KU's med/psych program blends two specialties to treat mind and body
February 28, 2019
By Leilana McKindra
As a medical student, there was nothing Julie Leber, D.O., loved more than piecing together the puzzle of a new patient's presentation. After completing a psychiatry rotation in her third year, she couldn't ignore the strong connection between mental and physical health.
So, Leber decided to specialize in both, and she is now a resident in the rigorous internal medicine/psychiatry program at the University of Kansas Medical Center.
"I loved the depth of internal medicine and was sure this was the right path for me. I felt like I couldn't be a good internist without a strong foundation in psychiatry," she said. "Throughout my five years of residency, I've learned to see patients with an integrated view and feel well equipped to practice this unique skill set."
That's exactly what dual-training programs in internal medicine, or in some cases family medicine, and psychiatry, are designed to do - train doctors to treat the mind and the body through a skillful blend of core expertise in both medicine and psychiatry.
A tradition of excellence
Internal medicine/psychiatry, or med/psych, programs have been around for decades, and KU Medical Center is home to one of the best in the nation. Established in 1995, it's one of the longest-running in the country. Credited with 22 alumni since its inception, the program has reliably produced at least one graduate in every year of its existence.
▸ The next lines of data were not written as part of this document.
# RNA processing > pre-RNA splicing > U2-type-intron-specific major spliceosome > U2 small nuclear ribonucleoprotein particle (snRNP) > pre-mRNA splicing factor (SFPS/DRT111)

Organism: Physcomitrium patens
Source: MapMan bin assignment (MapMan store resource 542)

Genes assigned to this bin (1):
- pp3c2_18610v3.1

Identifier: 16.1.1.2.7
Parent terms: is a RNA processing > pre-RNA splicing > U2-type-intron-specific major spliceosome > U2 small nuclear ribonucleoprotein particle (snRNP)
MapMan bin: Protein homeostasis > ubiquitin-proteasome system > N-degron pathways
Species: Saccharum spontaneum
Database: MapMan bin assignment (PLAZA 5.0)
Identifier: 19.2.1
Parent terms: is a Protein homeostasis > ubiquitin-proteasome system
Child terms with annotated genes: Protein homeostasis > ubiquitin-proteasome system > N-degron pathways > Ac/N-degron pathway (10); Protein homeostasis > ubiquitin-proteasome system > N-degron pathways > Arg/N-degron pathway (40); Protein homeostasis > ubiquitin-proteasome system > N-degron pathways > Pro/N-degron pathway (36)

Protein homeostasis > ubiquitin-proteasome system > N-degron pathways > Ac/N-degron pathway (10):
Sspon.01G0008250-1A, Sspon.01G0008250-2D, Sspon.01G0008260-2B, Sspon.01G0008370-1A, Sspon.01G0008370-2C, Sspon.08G0008070-1A, Sspon.08G0008070-2B, Sspon.08G0008070-3C, Sspon.08G0022590-2C, Sspon.08G0026070-2D

Protein homeostasis > ubiquitin-proteasome system > N-degron pathways > Arg/N-degron pathway (40):
- Sspon.02G0031810-1A
- Sspon.04G0008170-1A
- Sspon.02G0031810-3C
- Sspon.03G0006110-3D
- Sspon.02G0031810-2B
- Sspon.07G0006840-2B
- Sspon.07G0000300-2B
- Sspon.07G0006840-1A
- Sspon.02G0031810-4D
- Sspon.01G0024470-4D
- Sspon.02G0012670-1A
- Sspon.01G0024470-2B
- Sspon.08G0008670-1A
- Sspon.07G0024190-2D
- Sspon.04G0008170-4D
- Sspon.07G0006840-3C
- Sspon.02G0038820-2C
- Sspon.08G0008670-3C
- Sspon.07G0024190-1B
- Sspon.01G0024470-1A
- Sspon.08G0008670-4D
- Sspon.03G0022590-2C
- Sspon.03G0006110-2C
- Sspon.07G0000300-1A
- Sspon.03G0006110-1A
- Sspon.02G0012670-1P
- Sspon.03G0045650-1D
- Sspon.07G0000300-4D
- Sspon.03G0022590-1A
- Sspon.03G0043630-2D
- Sspon.08G0008670-2B
- Sspon.03G0020400-2B
- Sspon.01G0062500-1D
- Sspon.07G0000300-3C
- Sspon.02G0012670-3D
- Sspon.04G0008170-3C
- Sspon.03G0020400-3C
- Sspon.01G0024470-3C
- Sspon.02G0012670-2C
- Sspon.02G0038820-1B

Protein homeostasis > ubiquitin-proteasome system > N-degron pathways > Pro/N-degron pathway (36):
- Sspon.01G0018870-1A
- Sspon.01G0018870-2C
- Sspon.01G0018870-3D
- Sspon.01G0034930-1B
- Sspon.01G0034930-1P
- Sspon.01G0034930-2C
- Sspon.01G0043140-1B
- Sspon.01G0043140-2C
- Sspon.01G0043140-3D
- Sspon.01G0054930-1C
- Sspon.03G0016020-2D
- Sspon.03G0016030-1A
- Sspon.03G0016030-2B
- Sspon.03G0016030-3C
- Sspon.03G0022020-1A
- Sspon.03G0022020-1P
- Sspon.03G0022020-2C
- Sspon.03G0022020-2P
- Sspon.03G0022020-3D
- Sspon.04G0005710-1A
- Sspon.04G0005710-2B
- Sspon.04G0005710-3C
- Sspon.04G0010280-1A
- Sspon.04G0010280-2B
- Sspon.04G0010280-3C
- Sspon.04G0010280-4D
- Sspon.06G0012080-1A
- Sspon.06G0012080-1T
- Sspon.06G0012080-2B
- Sspon.06G0012080-3C
- Sspon.06G0012080-4D
- Sspon.06G0026450-1B
- Sspon.06G0026450-2C
- Sspon.06G0026450-3D
- Sspon.07G0012360-1A
- Sspon.07G0012360-2B
Gorai.005G147900, Gorai.005G148700, Gorai.005G150200, Gorai.005G150400, Gorai.005G150600, Gorai.005G150800, Gorai.005G151400, Gorai.005G151800, Gorai.005G154300, Gorai.005G154400, Gorai.005G154600, Gorai.005G155100, Gorai.005G155500, Gorai.005G156300, Gorai.005G156800, Gorai.005G156900, Gorai.005G158500, Gorai.005G158600, Gorai.005G159200, Gorai.005G159600, Gorai.005G159800, Gorai.005G160500, Gorai.005G160900, Gorai.005G161200, Gorai.005G161600,
Gorai.005G161900, Gorai.005G162400, Gorai.005G162900, Gorai.005G163200, Gorai.005G165500, Gorai.005G165600, Gorai.005G165900, Gorai.005G166800, Gorai.005G167200, Gorai.005G167500, Gorai.005G168100, Gorai.005G169000, Gorai.005G169300, Gorai.005G170900, Gorai.005G171400, Gorai.005G171700, Gorai.005G171900, Gorai.005G172300, Gorai.005G173300, Gorai.005G174300, Gorai.005G175000, Gorai.005G176200, Gorai.005G176400, Gorai.005G176500, Gorai.005G176900,
Gorai.005G177800, Gorai.005G178300, Gorai.005G180900, Gorai.005G181700, Gorai.005G182000, Gorai.005G182700, Gorai.005G183500, Gorai.005G183700, Gorai.005G184000, Gorai.005G184400, Gorai.005G185000, Gorai.005G185200, Gorai.005G185300, Gorai.005G185700, Gorai.005G187300, Gorai.005G188000, Gorai.005G188500, Gorai.005G188600, Gorai.005G189100, Gorai.005G189300, Gorai.005G190600, Gorai.005G191100, Gorai.005G192100, Gorai.005G193500, Gorai.005G194000,
Gorai.005G194100, Gorai.005G194300, Gorai.005G195000, Gorai.005G195600, Gorai.005G195700, Gorai.005G195800, Gorai.005G196100, Gorai.005G196700, Gorai.005G197400, Gorai.005G197700, Gorai.005G197900, Gorai.005G198400, Gorai.005G199000, Gorai.005G199600, Gorai.005G200100, Gorai.005G200800, Gorai.005G201500, Gorai.005G201900, Gorai.005G202600, Gorai.005G203900, Gorai.005G204700, Gorai.005G205800, Gorai.005G206200, Gorai.005G206300, Gorai.005G206500,
Gorai.005G206700, Gorai.005G207300, Gorai.005G207400, Gorai.005G207500, Gorai.005G208900, Gorai.005G209200, Gorai.005G209300, Gorai.005G210100, Gorai.005G210400, Gorai.005G210500, Gorai.005G211200, Gorai.005G212900, Gorai.005G213400, Gorai.005G213500, Gorai.005G213600, Gorai.005G214400, Gorai.005G214600, Gorai.005G214700, Gorai.005G215400, Gorai.005G215500, Gorai.005G216400, Gorai.005G216900, Gorai.005G217500, Gorai.005G217700, Gorai.005G218400,
Gorai.005G219900, Gorai.005G220100, Gorai.005G220700, Gorai.005G220800, Gorai.005G221200, Gorai.005G222200, Gorai.005G222400, Gorai.005G223100, Gorai.005G223500, Gorai.005G224300, Gorai.005G224400, Gorai.005G224600, Gorai.005G225400, Gorai.005G225600, Gorai.005G226100, Gorai.005G226600, Gorai.005G226800, Gorai.005G226900, Gorai.005G227100, Gorai.005G227200, Gorai.005G227700, Gorai.005G228400, Gorai.005G230600, Gorai.005G230800, Gorai.005G230900,
Gorai.005G231200, Gorai.005G232000, Gorai.005G233000, Gorai.005G233200, Gorai.005G233800, Gorai.005G235000, Gorai.005G235600, Gorai.005G236000, Gorai.005G236300, Gorai.005G236600, Gorai.005G237100, Gorai.005G237200, Gorai.005G237400, Gorai.005G237800, Gorai.005G237900, Gorai.005G238400, Gorai.005G238900, Gorai.005G239300, Gorai.005G239600, Gorai.005G241200, Gorai.005G242300, Gorai.005G242400, Gorai.005G243900, Gorai.005G244000, Gorai.005G245600,
Gorai.005G245800, Gorai.005G247000, Gorai.005G247400, Gorai.005G247900, Gorai.005G248300, Gorai.005G248400, Gorai.005G248700, Gorai.005G248800, Gorai.005G249500, Gorai.005G250700, Gorai.005G250800, Gorai.005G251000, Gorai.005G251500, Gorai.005G254300, Gorai.005G255100, Gorai.005G255800, Gorai.005G255900, Gorai.005G257300, Gorai.005G258200, Gorai.005G259100, Gorai.005G259700, Gorai.005G260800, Gorai.005G260900, Gorai.005G261800, Gorai.005G263600,
Gorai.005G265300, Gorai.005G265400, Gorai.005G265500, Gorai.005G265800, Gorai.005G266100, Gorai.005G266700, Gorai.005G268000, Gorai.005G268300, Gorai.005G268400, Gorai.005G268600, Gorai.005G268900, Gorai.005G269300, Gorai.005G269500, Gorai.006G000400, Gorai.006G002300, Gorai.006G002900, Gorai.006G003400, Gorai.006G003600, Gorai.006G003700, Gorai.006G003900, Gorai.006G004900, Gorai.006G007500, Gorai.006G007600, Gorai.006G008400, Gorai.006G010000,
Gorai.006G010300, Gorai.006G012300, Gorai.006G012800, Gorai.006G013200, Gorai.006G013500, Gorai.006G014100, Gorai.006G015800, Gorai.006G015900, Gorai.006G016000, Gorai.006G016200, Gorai.006G017400, Gorai.006G017900, Gorai.006G019500, Gorai.006G020500, Gorai.006G020600, Gorai.006G020700, Gorai.006G021100, Gorai.006G021200, Gorai.006G021600, Gorai.006G021800, Gorai.006G022000, Gorai.006G022300, Gorai.006G023700, Gorai.006G024500, Gorai.006G024600,
Gorai.006G024800, Gorai.006G024900, Gorai.006G025200, Gorai.006G025300, Gorai.006G026300, Gorai.006G026900, Gorai.006G028500, Gorai.006G028700, Gorai.006G029100, Gorai.006G030300, Gorai.006G030800, Gorai.006G031900, Gorai.006G032300, Gorai.006G032900, Gorai.006G033300, Gorai.006G033800, Gorai.006G034500, Gorai.006G035400, Gorai.006G036400, Gorai.006G036700, Gorai.006G037300, Gorai.006G038100, Gorai.006G038400, Gorai.006G039900, Gorai.006G040300,
Gorai.006G042000, Gorai.006G042100, Gorai.006G043100, Gorai.006G043200, Gorai.006G044200, Gorai.006G044600, Gorai.006G044800, Gorai.006G045200, Gorai.006G046800, Gorai.006G046900, Gorai.006G048600, Gorai.006G048700, Gorai.006G049500, Gorai.006G050000, Gorai.006G050300, Gorai.006G052600, Gorai.006G055100, Gorai.006G055300, Gorai.006G055500, Gorai.006G055600, Gorai.006G055800, Gorai.006G055900, Gorai.006G058100, Gorai.006G058500, Gorai.006G058700,
Gorai.006G058800, Gorai.006G058900, Gorai.006G059100, Gorai.006G059400, Gorai.006G059800, Gorai.006G061000, Gorai.006G062600, Gorai.006G062700, Gorai.006G063700, Gorai.006G064200, Gorai.006G064300, Gorai.006G065300, Gorai.006G065400, Gorai.006G066000, Gorai.006G068800, Gorai.006G069100, Gorai.006G070100, Gorai.006G070600, Gorai.006G071000, Gorai.006G071500, Gorai.006G071600, Gorai.006G072100, Gorai.006G073100, Gorai.006G074600, Gorai.006G075000,
Gorai.006G075700, Gorai.006G076800, Gorai.006G077000, Gorai.006G077300, Gorai.006G077900, Gorai.006G078300, Gorai.006G078800, Gorai.006G079600, Gorai.006G079800, Gorai.006G080100, Gorai.006G081400, Gorai.006G082100, Gorai.006G082500, Gorai.006G082600, Gorai.006G084700, Gorai.006G085300, Gorai.006G086000, Gorai.006G086600, Gorai.006G087100, Gorai.006G087400, Gorai.006G089100, Gorai.006G090300, Gorai.006G091100, Gorai.006G091400, Gorai.006G092800,
Gorai.006G093000, Gorai.006G093700, Gorai.006G095900, Gorai.006G096400, Gorai.006G097200, Gorai.006G098200, Gorai.006G098700, Gorai.006G099100, Gorai.006G099200, Gorai.006G099700, Gorai.006G099800, Gorai.006G100300, Gorai.006G100400, Gorai.006G100500, Gorai.006G100700, Gorai.006G101100, Gorai.006G101400, Gorai.006G101900, Gorai.006G102400, Gorai.006G102900, Gorai.006G103500, Gorai.006G103600, Gorai.006G104300, Gorai.006G106100, Gorai.006G106300,
Gorai.006G106900, Gorai.006G107100, Gorai.006G108200, Gorai.006G108900, Gorai.006G109800, Gorai.006G110000, Gorai.006G110800, Gorai.006G111700, Gorai.006G111900, Gorai.006G112200, Gorai.006G112700, Gorai.006G113100, Gorai.006G113900, Gorai.006G114500, Gorai.006G115400, Gorai.006G115500, Gorai.006G115600, Gorai.006G117100, Gorai.006G117300, Gorai.006G117400, Gorai.006G120200, Gorai.006G120400, Gorai.006G120900, Gorai.006G121000, Gorai.006G121300,
Gorai.006G122300, Gorai.006G123900, Gorai.006G124100, Gorai.006G124500, Gorai.006G125600, Gorai.006G125900, Gorai.006G126200, Gorai.006G126300, Gorai.006G126700, Gorai.006G127100, Gorai.006G127400, Gorai.006G127800, Gorai.006G128500, Gorai.006G129100, Gorai.006G131100, Gorai.006G131800, Gorai.006G132800, Gorai.006G133100, Gorai.006G134100, Gorai.006G135100, Gorai.006G136500, Gorai.006G137700, Gorai.006G137800, Gorai.006G138500, Gorai.006G138600,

Anchored in both internal medicine and psychiatry, two already strong specialties at KU Medical Center with a long, ongoing history of working well together, the med/psych program here boasts one of the highest number of dually trained med/psych physicians on the faculty.
"It's played out at least as well as I'd hoped. We've had phenomenal success and great trainees who have gone on and done a lot of great things," said William F. Gabrielli, Jr., M.D., PhD, chair of Psychiatry and Behavioral Sciences and the visionary behind the thriving program. "I think we attract some of the best people in the country and I'm convinced we have a reputation among the best, and we show solidarity with cause and principles better than a lot of programs."
Only two residents are accepted annually out of about 60 who interview and the 150 to 200 who annually submit applications. Completing the postgraduate course of study leads to dual board certification in both specialties.
"These are great doctors who are very dedicated," said Teresa Long, M.D., who has been the med/psych residency director since the start of the program in 1995.
As part of the highly demanding, tightly structured program, Long said residents are expected to absorb a lifetime of knowledge in five years, compared to three years for internal medicine or four years for psychiatry, before taking their board exams and becoming practitioners who are board certified in both specialties.
Leber, a native of Conyers, Georgia, said for her, the wide range of available learning opportunities is where KU's med/psych program separates itself from others.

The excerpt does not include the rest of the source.